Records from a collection

※ ※ ※

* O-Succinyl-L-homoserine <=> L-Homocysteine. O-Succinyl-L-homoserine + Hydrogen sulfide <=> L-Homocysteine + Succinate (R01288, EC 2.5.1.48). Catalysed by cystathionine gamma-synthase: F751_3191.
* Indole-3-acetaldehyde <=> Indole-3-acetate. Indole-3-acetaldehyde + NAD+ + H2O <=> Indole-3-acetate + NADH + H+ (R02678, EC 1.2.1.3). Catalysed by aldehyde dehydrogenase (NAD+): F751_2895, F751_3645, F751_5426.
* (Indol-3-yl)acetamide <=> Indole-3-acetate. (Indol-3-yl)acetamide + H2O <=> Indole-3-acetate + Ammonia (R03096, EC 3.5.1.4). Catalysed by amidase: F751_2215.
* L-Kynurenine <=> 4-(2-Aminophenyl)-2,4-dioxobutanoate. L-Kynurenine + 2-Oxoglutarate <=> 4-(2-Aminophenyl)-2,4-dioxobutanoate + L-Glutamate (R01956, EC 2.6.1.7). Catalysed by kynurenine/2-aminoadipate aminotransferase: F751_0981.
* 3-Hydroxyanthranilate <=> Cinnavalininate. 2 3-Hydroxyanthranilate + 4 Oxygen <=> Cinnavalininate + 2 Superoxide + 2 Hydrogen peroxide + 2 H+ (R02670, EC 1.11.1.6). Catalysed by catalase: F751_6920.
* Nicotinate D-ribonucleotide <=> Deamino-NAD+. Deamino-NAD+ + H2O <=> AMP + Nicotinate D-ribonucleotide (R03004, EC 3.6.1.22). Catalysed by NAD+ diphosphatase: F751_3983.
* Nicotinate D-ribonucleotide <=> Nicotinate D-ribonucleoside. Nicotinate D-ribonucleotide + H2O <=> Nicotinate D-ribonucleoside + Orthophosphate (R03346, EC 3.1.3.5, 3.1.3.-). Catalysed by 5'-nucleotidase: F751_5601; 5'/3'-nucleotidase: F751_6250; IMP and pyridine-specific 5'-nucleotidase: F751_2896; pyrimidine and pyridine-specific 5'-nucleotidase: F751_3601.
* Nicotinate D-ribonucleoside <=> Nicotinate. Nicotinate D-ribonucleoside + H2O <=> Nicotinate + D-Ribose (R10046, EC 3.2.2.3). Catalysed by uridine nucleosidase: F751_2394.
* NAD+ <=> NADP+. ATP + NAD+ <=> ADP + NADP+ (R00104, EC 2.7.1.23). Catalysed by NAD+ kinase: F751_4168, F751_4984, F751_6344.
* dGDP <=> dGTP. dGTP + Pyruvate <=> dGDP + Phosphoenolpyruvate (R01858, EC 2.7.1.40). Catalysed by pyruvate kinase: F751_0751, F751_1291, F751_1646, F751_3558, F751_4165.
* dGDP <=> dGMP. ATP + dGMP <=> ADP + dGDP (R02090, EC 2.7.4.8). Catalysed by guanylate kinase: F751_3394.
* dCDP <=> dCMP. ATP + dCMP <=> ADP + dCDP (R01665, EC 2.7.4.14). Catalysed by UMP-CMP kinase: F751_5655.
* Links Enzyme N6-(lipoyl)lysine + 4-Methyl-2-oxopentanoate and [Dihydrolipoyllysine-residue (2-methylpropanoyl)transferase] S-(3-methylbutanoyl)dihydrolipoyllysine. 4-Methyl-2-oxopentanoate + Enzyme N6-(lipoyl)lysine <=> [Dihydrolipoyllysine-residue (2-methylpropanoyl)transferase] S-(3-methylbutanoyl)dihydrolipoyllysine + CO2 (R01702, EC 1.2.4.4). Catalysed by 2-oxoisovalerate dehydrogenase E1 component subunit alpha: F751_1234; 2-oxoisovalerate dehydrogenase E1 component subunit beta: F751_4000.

※ ※ ※

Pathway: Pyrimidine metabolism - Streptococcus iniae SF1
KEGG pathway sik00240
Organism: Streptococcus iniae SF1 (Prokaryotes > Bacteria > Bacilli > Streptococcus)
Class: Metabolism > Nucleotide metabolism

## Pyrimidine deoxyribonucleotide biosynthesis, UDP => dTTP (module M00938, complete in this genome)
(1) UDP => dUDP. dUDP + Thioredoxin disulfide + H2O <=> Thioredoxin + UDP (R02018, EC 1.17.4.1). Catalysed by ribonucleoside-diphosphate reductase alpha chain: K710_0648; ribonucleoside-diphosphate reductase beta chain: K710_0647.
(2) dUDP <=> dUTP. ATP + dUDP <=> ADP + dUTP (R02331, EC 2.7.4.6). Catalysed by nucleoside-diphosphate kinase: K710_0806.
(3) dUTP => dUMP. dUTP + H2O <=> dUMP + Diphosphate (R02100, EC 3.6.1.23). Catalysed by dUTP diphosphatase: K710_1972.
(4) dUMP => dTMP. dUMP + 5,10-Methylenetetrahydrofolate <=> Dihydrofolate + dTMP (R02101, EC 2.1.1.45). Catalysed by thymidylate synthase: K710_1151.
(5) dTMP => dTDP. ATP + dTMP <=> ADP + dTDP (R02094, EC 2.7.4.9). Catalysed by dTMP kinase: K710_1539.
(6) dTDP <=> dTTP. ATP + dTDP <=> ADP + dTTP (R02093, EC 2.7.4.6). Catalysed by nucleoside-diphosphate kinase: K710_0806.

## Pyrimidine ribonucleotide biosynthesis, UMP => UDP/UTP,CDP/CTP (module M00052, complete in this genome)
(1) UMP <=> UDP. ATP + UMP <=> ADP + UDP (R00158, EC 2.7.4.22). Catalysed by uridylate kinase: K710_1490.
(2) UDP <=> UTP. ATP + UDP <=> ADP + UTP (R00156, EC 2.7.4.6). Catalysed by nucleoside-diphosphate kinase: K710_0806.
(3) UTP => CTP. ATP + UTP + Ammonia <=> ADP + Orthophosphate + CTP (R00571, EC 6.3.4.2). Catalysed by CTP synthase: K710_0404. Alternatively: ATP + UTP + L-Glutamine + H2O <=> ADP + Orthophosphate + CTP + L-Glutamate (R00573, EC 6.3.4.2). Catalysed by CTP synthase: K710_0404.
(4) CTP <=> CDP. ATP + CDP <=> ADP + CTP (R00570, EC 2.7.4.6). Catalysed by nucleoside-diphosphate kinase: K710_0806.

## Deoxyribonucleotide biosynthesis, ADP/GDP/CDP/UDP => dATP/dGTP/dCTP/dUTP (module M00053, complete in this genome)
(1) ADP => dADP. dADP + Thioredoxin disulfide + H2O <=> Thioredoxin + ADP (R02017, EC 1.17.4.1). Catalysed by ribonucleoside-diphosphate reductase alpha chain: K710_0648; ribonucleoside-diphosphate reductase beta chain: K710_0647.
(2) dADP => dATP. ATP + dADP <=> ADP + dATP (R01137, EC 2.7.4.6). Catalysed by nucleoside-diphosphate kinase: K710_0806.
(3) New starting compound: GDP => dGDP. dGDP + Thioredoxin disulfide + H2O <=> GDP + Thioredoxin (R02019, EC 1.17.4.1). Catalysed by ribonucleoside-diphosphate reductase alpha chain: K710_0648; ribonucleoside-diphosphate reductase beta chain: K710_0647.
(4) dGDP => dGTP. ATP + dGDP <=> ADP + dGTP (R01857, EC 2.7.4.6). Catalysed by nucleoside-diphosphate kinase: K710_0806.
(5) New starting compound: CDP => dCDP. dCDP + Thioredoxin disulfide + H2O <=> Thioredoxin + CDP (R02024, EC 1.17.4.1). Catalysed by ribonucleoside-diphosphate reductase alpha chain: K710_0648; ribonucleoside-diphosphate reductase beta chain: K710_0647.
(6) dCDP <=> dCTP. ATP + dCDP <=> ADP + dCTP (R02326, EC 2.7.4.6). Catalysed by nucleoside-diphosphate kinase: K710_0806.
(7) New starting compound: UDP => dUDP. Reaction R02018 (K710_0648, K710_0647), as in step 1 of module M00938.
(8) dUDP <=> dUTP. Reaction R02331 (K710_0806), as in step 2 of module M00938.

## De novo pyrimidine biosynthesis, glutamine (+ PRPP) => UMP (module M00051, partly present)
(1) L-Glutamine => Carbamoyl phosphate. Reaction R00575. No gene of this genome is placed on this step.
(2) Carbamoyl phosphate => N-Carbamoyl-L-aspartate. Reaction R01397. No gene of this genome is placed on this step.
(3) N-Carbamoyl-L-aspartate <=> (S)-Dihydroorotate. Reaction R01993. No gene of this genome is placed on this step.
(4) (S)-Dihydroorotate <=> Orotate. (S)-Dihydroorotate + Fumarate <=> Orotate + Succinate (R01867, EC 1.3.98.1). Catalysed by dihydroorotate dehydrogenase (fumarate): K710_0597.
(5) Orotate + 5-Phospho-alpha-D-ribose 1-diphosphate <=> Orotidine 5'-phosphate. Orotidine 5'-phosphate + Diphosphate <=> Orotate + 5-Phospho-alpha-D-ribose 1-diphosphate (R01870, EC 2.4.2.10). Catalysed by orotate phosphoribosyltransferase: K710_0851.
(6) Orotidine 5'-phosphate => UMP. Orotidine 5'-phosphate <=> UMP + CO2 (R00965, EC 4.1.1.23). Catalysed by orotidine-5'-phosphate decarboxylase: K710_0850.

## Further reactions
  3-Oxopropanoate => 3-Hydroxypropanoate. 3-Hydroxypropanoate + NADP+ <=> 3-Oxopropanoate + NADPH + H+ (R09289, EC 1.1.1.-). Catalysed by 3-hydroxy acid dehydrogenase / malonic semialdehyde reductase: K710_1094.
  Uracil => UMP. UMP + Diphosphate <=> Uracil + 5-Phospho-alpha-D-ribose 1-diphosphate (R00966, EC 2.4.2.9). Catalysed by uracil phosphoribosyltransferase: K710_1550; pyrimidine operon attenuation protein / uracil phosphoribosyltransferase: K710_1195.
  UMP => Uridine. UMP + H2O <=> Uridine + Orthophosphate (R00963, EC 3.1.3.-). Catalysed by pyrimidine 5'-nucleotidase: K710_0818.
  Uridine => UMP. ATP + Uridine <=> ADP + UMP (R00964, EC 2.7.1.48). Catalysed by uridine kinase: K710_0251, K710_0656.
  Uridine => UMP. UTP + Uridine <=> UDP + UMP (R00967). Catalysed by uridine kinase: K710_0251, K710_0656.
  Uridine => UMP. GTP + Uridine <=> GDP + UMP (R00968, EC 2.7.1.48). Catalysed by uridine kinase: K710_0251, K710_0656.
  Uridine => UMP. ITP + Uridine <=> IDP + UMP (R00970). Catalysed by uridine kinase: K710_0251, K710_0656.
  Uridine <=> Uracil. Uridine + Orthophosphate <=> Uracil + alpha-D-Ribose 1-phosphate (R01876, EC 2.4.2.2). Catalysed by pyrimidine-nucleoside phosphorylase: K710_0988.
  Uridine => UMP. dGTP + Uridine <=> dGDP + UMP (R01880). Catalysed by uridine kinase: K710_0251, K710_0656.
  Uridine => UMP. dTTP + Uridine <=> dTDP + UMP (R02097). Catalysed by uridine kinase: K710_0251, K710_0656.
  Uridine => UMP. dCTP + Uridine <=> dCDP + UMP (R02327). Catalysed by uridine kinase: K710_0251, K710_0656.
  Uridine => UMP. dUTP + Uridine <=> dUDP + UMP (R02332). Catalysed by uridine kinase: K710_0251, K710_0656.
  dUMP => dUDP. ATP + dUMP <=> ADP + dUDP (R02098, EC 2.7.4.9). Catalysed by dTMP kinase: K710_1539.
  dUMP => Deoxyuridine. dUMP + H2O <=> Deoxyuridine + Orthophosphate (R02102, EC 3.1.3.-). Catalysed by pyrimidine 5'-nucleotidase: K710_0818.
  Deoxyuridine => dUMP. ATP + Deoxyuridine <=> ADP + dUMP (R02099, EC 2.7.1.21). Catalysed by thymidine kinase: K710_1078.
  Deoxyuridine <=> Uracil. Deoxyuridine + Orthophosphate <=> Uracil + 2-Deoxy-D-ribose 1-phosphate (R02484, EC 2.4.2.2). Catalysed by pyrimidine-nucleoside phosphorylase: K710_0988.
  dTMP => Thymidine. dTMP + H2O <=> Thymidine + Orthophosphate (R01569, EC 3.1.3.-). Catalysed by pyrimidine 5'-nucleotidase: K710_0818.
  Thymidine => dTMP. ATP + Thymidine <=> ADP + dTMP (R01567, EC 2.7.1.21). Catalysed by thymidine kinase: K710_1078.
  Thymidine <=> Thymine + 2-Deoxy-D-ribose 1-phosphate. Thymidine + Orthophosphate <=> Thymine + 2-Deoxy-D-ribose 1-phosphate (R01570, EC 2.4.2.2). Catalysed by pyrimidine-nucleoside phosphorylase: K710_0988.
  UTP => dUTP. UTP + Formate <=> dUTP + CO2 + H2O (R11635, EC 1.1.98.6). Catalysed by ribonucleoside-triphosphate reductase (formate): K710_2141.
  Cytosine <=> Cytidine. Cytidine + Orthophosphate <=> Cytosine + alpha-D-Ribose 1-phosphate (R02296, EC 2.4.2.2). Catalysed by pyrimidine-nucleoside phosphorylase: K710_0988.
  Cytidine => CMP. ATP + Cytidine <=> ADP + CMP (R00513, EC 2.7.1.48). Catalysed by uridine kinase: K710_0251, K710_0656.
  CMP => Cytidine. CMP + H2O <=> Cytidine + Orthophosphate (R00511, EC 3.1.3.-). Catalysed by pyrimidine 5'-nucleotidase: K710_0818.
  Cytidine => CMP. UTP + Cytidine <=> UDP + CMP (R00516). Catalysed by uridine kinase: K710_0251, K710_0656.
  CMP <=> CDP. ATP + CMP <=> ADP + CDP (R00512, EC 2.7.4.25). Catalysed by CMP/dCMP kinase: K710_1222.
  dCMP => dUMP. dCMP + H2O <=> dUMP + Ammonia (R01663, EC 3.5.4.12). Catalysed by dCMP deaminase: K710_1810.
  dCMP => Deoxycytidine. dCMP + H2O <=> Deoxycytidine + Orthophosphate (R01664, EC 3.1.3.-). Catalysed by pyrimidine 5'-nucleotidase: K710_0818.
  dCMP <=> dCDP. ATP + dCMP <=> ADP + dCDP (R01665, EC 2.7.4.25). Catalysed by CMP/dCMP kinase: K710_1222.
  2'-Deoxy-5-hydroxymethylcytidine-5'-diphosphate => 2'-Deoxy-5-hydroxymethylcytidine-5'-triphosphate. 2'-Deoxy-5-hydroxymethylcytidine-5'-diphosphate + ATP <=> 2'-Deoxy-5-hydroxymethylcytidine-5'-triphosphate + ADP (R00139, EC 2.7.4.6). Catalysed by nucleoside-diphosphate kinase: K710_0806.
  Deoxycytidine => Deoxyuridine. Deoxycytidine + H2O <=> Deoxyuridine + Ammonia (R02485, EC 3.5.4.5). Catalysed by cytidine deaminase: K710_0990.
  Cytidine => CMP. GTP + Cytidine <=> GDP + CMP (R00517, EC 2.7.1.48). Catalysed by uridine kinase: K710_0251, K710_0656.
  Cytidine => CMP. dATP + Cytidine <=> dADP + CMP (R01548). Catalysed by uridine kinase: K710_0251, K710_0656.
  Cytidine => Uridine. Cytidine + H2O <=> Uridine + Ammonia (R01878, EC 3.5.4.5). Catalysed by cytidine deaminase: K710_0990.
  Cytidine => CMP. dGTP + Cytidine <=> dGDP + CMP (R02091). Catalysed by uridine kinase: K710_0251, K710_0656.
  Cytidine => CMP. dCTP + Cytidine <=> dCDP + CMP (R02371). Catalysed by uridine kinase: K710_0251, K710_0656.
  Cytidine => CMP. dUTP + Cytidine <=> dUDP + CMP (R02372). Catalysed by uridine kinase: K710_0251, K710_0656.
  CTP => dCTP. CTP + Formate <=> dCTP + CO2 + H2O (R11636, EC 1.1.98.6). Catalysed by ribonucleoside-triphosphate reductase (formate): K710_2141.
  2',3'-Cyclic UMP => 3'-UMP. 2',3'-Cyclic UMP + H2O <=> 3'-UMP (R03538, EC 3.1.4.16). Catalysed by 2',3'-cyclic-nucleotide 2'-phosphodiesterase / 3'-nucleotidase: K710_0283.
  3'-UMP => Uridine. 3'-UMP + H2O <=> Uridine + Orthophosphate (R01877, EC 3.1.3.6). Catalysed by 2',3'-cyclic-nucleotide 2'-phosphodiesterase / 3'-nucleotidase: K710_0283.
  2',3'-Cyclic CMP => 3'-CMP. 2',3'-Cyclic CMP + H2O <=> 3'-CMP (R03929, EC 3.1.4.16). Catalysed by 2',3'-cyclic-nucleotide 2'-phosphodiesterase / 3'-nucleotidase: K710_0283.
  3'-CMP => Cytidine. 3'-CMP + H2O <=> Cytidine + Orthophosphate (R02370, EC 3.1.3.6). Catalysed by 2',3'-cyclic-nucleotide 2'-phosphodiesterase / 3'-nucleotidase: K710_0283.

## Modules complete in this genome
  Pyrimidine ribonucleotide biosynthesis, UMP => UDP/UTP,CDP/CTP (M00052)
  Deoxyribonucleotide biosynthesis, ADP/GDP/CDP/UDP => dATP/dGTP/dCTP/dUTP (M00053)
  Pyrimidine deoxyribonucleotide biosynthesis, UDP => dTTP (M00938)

※ ※ ※

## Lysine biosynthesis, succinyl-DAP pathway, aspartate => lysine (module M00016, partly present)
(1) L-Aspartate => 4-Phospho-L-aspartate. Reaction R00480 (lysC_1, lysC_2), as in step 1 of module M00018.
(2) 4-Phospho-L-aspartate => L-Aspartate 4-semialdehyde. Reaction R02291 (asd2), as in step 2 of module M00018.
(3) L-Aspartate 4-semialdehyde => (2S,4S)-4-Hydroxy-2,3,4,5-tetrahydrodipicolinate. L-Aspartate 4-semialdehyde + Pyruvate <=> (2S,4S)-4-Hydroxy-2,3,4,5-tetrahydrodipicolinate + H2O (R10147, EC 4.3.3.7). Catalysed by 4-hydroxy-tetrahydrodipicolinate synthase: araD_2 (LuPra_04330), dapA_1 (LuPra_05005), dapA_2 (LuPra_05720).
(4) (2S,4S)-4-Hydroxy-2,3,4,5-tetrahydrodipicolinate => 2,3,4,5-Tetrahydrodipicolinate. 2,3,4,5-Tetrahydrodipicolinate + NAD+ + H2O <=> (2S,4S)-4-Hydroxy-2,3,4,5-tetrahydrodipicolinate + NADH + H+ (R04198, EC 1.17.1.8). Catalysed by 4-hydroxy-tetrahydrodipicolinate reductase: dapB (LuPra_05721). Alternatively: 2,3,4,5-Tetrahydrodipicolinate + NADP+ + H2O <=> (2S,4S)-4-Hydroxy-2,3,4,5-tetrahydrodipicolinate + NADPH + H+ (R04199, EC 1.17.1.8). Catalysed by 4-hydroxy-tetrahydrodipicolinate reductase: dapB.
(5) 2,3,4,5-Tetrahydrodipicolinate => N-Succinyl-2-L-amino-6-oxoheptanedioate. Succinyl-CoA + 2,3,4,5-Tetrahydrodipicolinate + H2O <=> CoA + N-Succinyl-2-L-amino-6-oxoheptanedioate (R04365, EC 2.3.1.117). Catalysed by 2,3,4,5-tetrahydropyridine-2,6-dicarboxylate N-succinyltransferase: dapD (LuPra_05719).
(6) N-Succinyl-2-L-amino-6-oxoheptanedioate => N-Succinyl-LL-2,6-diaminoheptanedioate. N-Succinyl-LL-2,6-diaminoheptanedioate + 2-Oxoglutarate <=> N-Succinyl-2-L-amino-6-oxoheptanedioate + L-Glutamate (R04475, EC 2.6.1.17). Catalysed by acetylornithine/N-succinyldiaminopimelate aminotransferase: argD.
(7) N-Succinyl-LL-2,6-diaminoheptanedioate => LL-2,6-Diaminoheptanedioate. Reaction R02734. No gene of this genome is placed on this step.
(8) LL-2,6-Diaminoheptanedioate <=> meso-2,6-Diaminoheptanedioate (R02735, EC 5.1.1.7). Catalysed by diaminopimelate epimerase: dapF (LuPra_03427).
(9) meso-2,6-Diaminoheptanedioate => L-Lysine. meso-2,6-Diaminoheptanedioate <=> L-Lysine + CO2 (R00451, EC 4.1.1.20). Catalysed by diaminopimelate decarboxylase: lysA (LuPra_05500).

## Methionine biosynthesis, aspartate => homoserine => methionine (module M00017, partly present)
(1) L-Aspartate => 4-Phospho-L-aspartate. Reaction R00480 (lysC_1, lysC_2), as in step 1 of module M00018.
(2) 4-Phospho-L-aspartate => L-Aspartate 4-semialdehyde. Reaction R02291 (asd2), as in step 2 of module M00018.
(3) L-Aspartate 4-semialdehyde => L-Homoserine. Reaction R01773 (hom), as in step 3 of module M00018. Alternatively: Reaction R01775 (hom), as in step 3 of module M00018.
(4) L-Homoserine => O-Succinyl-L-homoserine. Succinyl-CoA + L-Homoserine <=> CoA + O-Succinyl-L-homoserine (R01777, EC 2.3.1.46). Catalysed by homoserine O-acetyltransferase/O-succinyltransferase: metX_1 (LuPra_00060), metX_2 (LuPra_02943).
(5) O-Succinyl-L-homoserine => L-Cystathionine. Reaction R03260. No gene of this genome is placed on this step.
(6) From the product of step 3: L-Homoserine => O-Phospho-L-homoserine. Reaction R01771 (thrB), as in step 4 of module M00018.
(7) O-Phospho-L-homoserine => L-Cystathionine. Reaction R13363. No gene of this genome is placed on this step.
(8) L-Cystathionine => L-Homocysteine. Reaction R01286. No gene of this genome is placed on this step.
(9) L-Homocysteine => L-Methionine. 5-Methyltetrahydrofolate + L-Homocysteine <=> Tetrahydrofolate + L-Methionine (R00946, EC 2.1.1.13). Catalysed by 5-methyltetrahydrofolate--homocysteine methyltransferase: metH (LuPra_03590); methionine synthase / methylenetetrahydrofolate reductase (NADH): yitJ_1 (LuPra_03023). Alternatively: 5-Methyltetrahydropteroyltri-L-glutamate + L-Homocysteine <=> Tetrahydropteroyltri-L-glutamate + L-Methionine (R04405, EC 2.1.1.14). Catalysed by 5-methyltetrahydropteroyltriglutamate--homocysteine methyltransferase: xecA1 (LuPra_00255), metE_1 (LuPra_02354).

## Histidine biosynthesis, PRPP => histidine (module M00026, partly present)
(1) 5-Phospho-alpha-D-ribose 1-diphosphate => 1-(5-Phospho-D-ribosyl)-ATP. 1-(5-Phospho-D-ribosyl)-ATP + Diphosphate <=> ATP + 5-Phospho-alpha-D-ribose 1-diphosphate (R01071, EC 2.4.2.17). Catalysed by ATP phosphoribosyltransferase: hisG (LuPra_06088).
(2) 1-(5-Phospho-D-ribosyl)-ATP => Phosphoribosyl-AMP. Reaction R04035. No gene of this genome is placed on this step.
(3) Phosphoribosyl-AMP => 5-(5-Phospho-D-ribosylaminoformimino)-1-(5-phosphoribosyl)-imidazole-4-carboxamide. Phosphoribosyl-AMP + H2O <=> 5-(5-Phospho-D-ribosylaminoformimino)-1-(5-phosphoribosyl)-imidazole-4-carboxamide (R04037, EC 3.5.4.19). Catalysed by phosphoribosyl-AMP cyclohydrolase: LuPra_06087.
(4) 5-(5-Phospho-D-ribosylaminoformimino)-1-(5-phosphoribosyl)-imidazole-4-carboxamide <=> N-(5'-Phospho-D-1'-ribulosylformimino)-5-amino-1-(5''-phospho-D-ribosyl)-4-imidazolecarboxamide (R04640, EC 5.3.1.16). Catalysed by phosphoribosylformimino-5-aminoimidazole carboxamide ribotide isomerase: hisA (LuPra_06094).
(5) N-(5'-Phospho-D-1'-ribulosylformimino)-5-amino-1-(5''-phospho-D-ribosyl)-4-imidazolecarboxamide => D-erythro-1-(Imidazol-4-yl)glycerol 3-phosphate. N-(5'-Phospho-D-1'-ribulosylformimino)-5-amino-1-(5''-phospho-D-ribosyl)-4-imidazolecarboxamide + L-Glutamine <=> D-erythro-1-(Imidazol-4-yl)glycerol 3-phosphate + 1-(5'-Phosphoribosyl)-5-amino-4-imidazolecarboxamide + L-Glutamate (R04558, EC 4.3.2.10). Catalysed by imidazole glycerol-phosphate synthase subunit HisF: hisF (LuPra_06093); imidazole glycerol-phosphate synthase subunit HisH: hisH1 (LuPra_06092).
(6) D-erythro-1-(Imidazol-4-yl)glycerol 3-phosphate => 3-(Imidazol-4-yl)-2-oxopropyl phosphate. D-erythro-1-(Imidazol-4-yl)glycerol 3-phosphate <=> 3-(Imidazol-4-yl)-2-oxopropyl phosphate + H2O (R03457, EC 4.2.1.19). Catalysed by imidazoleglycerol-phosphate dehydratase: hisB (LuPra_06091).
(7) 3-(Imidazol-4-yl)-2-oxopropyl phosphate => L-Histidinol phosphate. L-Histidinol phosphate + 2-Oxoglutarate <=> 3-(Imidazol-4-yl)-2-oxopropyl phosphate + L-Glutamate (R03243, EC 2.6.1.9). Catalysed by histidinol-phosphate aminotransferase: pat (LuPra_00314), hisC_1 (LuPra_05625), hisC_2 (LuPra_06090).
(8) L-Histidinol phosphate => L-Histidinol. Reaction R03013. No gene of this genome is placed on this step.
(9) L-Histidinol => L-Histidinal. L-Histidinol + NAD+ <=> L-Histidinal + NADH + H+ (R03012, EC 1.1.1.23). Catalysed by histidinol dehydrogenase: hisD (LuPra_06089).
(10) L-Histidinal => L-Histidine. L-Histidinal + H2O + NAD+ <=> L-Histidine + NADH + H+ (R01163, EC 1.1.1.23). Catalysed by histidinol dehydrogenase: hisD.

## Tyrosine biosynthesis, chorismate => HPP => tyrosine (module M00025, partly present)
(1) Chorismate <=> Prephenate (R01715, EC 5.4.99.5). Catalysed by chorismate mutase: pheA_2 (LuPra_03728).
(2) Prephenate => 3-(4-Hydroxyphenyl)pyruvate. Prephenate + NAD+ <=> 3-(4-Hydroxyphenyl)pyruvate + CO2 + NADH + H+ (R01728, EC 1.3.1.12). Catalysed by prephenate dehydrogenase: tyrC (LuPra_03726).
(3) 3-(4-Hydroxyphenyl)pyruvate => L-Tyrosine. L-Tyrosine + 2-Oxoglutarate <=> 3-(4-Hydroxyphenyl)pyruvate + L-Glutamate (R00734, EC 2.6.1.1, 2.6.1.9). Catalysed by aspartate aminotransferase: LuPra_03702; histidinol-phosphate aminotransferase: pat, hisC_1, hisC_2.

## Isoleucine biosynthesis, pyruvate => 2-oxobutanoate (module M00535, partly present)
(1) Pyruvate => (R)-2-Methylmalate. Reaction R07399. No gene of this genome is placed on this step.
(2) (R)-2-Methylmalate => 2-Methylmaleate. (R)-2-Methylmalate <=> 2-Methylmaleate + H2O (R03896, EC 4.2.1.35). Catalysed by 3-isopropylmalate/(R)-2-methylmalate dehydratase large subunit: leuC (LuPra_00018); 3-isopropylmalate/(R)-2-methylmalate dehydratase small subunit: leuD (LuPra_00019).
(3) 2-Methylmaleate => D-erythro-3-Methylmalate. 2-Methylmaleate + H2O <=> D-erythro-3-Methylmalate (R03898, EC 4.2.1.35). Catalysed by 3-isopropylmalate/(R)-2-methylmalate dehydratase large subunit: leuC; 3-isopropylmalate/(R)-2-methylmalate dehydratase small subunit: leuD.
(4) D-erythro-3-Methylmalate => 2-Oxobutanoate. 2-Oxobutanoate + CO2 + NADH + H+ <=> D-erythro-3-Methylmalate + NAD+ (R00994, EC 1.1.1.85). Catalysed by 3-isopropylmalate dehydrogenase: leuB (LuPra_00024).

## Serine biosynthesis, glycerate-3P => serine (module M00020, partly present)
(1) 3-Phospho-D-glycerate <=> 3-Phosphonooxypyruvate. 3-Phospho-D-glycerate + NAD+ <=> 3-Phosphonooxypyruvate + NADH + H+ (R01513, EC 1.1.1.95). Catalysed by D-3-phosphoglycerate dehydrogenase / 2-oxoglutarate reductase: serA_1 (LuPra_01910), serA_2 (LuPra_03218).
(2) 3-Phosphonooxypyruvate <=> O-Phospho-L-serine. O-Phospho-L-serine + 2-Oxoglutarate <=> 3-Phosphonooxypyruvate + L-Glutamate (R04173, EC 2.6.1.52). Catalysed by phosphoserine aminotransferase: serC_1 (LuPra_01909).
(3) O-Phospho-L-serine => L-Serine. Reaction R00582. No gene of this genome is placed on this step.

※ ※ ※

*What the task requires:*
Would you retype the lines above from the one with "(3) dUTP =>" down to the one with "(2) dADP =>", word for word, both ends included and no other lines?

*Output for this task:*
(3) dUTP => dUMP. dUTP + H2O <=> dUMP + Diphosphate (R02100, EC 3.6.1.23). Catalysed by dUTP diphosphatase: K710_1972.
(4) dUMP => dTMP. dUMP + 5,10-Methylenetetrahydrofolate <=> Dihydrofolate + dTMP (R02101, EC 2.1.1.45). Catalysed by thymidylate synthase: K710_1151.
(5) dTMP => dTDP. ATP + dTMP <=> ADP + dTDP (R02094, EC 2.7.4.9). Catalysed by dTMP kinase: K710_1539.
(6) dTDP <=> dTTP. ATP + dTDP <=> ADP + dTTP (R02093, EC 2.7.4.6). Catalysed by nucleoside-diphosphate kinase: K710_0806.

## Pyrimidine ribonucleotide biosynthesis, UMP => UDP/UTP,CDP/CTP (module M00052, complete in this genome)
(1) UMP <=> UDP. ATP + UMP <=> ADP + UDP (R00158, EC 2.7.4.22). Catalysed by uridylate kinase: K710_1490.
(2) UDP <=> UTP. ATP + UDP <=> ADP + UTP (R00156, EC 2.7.4.6). Catalysed by nucleoside-diphosphate kinase: K710_0806.
(3) UTP => CTP. ATP + UTP + Ammonia <=> ADP + Orthophosphate + CTP (R00571, EC 6.3.4.2). Catalysed by CTP synthase: K710_0404. Alternatively: ATP + UTP + L-Glutamine + H2O <=> ADP + Orthophosphate + CTP + L-Glutamate (R00573, EC 6.3.4.2). Catalysed by CTP synthase: K710_0404.
(4) CTP <=> CDP. ATP + CDP <=> ADP + CTP (R00570, EC 2.7.4.6). Catalysed by nucleoside-diphosphate kinase: K710_0806.

## Deoxyribonucleotide biosynthesis, ADP/GDP/CDP/UDP => dATP/dGTP/dCTP/dUTP (module M00053, complete in this genome)
(1) ADP => dADP. dADP + Thioredoxin disulfide + H2O <=> Thioredoxin + ADP (R02017, EC 1.17.4.1). Catalysed by ribonucleoside-diphosphate reductase alpha chain: K710_0648; ribonucleoside-diphosphate reductase beta chain: K710_0647.
(2) dADP => dATP. ATP + dADP <=> ADP + dATP (R01137, EC 2.7.4.6). Catalysed by nucleoside-diphosphate kinase: K710_0806.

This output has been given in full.